A ceifa do centeio, do trigo e a da erva para forragem eram feitas muitas vezes de rogo (os vizinhos faziam-na por favor aceitando apenas comida e bebida) e algumas até em dias santificados. Durante a ceifa, homens e mulheres cantavam canções tradicionais.

O cereal cegado era atado em molhos, estes eram colocados uns sobre os outros formando a silhueta de um boneco.

No final da tarefa era usual cantar-se e dançar-se.

 As Sachadas de Milho

O milho sacha-se duas vezes: decrua e arrenda. Quando o trabalho apertava era usual fazerem-se sachadas de rogo.

Os trabalhadores exercitavam as gargantas, cantando temas populares, e exercitavam a língua, falando sobre a vida do dia a dia, falando das coisas mais triviais, até da vida alheia.

 As Desfolhadas

Quando o milho atingia o seu estado de maturação era cortado e transportado para as eiras e estava pronto a ser desfolhado.

As desfolhadas eram feitas geralmente à noite. Os lavradores contactavam um certo número de pessoas, geralmente os vizinhos, de acordo com a quantidade de milho que havia para esfolhar. Usualmente as pessoas faziam o serviço sem qualquer remuneração pecuniária, por favor, aceitando apenas comida e bebida.

Durante a desfolhada as pessoas cantavam canções tradicionais, havendo despiques entre vários grupos.

Um dos melhores divertimentos era o aparecimento da espiga rainha, espiga de milho vermelho, dando direito ao felizardo que a encontrar, de abraçar todos os circunstantes.

Apareciam, na desfolhada, pessoas mascaradas que ao chegarem cumprimentavam todos os presentes e com as suas brincadeiras entretinham as pessoas.

No final da desfolhada serviam-se aos presentes diversas iguarias e vinho. Depois cantava-se e dançava-se ao som de concertinas, violas e harmónicos. Os homens escolhiam o seu par e entravam na dança.

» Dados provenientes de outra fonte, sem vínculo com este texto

* Enzyme N6-(dihydrolipoyl)lysine + NAD+ <=> Enzyme N6-(lipoyl)lysine + NADH + H+ (R07618, EC 1.8.1.4). Catalysed by dihydrolipoyl dehydrogenase: lpd, lpdA.

Other genes on the map:
* ppdK (Enr13x_63080): Pyruvate, phosphate dikinase [K01006; EC 2.7.9.1]
* Enr13x_45550: N-carbamoyl-D-amino acid hydrolase [K12251; EC 3.5.1.53]

Modules complete in this genome:
* Lysine biosynthesis, DAP aminotransferase pathway, aspartate => lysine (M00527)
* Valine/isoleucine biosynthesis, pyruvate => valine / 2-oxobutanoate => isoleucine (M00019)
* Cysteine biosynthesis, serine => cysteine (M00021)
* Tryptophan biosynthesis, chorismate => tryptophan (M00023)
* Phenylalanine biosynthesis, chorismate => phenylpyruvate => phenylalanine (M00024)
* Histidine biosynthesis, PRPP => histidine (M00026)
* Heme biosynthesis, plants and bacteria, glutamate => heme (M00121)
* Lycopene biosynthesis, geranylgeranyl-PP => lycopene (M00097)
* Leucine biosynthesis, 2-oxoisovalerate => 2-oxoisocaproate (M00432)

Os moços solteiros aproveitavam estes serões para fazerem a corte ás raparigas que mais lhes agradavam.

 As Malhadas ou Malhas

A malhada do centeio e trigo é um serviço violento, feito em dias de muito sol e calor.

Os malhadores são escolhidos entre os homens mais possantes e robustos da vizinhança, os quais empregam a força que podem, puxando pelos malhos e manifestam a sua alegria e satisfação dando afoitos uníssonos

No final do trabalho servem-se aos malhadores diversas iguarias e vinho. Enquanto comem e bebem, as raparigas da casa vão esconder entre a palha da eira o ramo, que é um ramo de flores acompanhado de pão trigo, chouriço ou doce, destinado ao primeiro malhador que o encontrar.

 O Linho

Até meados deste século, muitas famílias rurais de Entre-Douro e Minho produziam o seu próprio tecido de linho para satisfazer grande parte das suas necessidades em vestuário e em peças brancas para uso doméstico. Por isso, lá dizia o ditado:

Gente do Minho veste pano de linho…

Os trabalhos do linho, desde a sementeira da linhaça até ao acabamento do bragal, decorriam num ciclo demorado que ia de 12 meses a 18 meses, aqui e ali marcado por rituais mais intensos como eram os casos do “arreigar o linho”, das espadeladas e das fiadas.

Perdeu-se já grande parte dos pormenores como cantares, ditados, brincadeiras, mas o essencial daquelas tradições ainda permanece gravado na memória das pessoas mais antigas.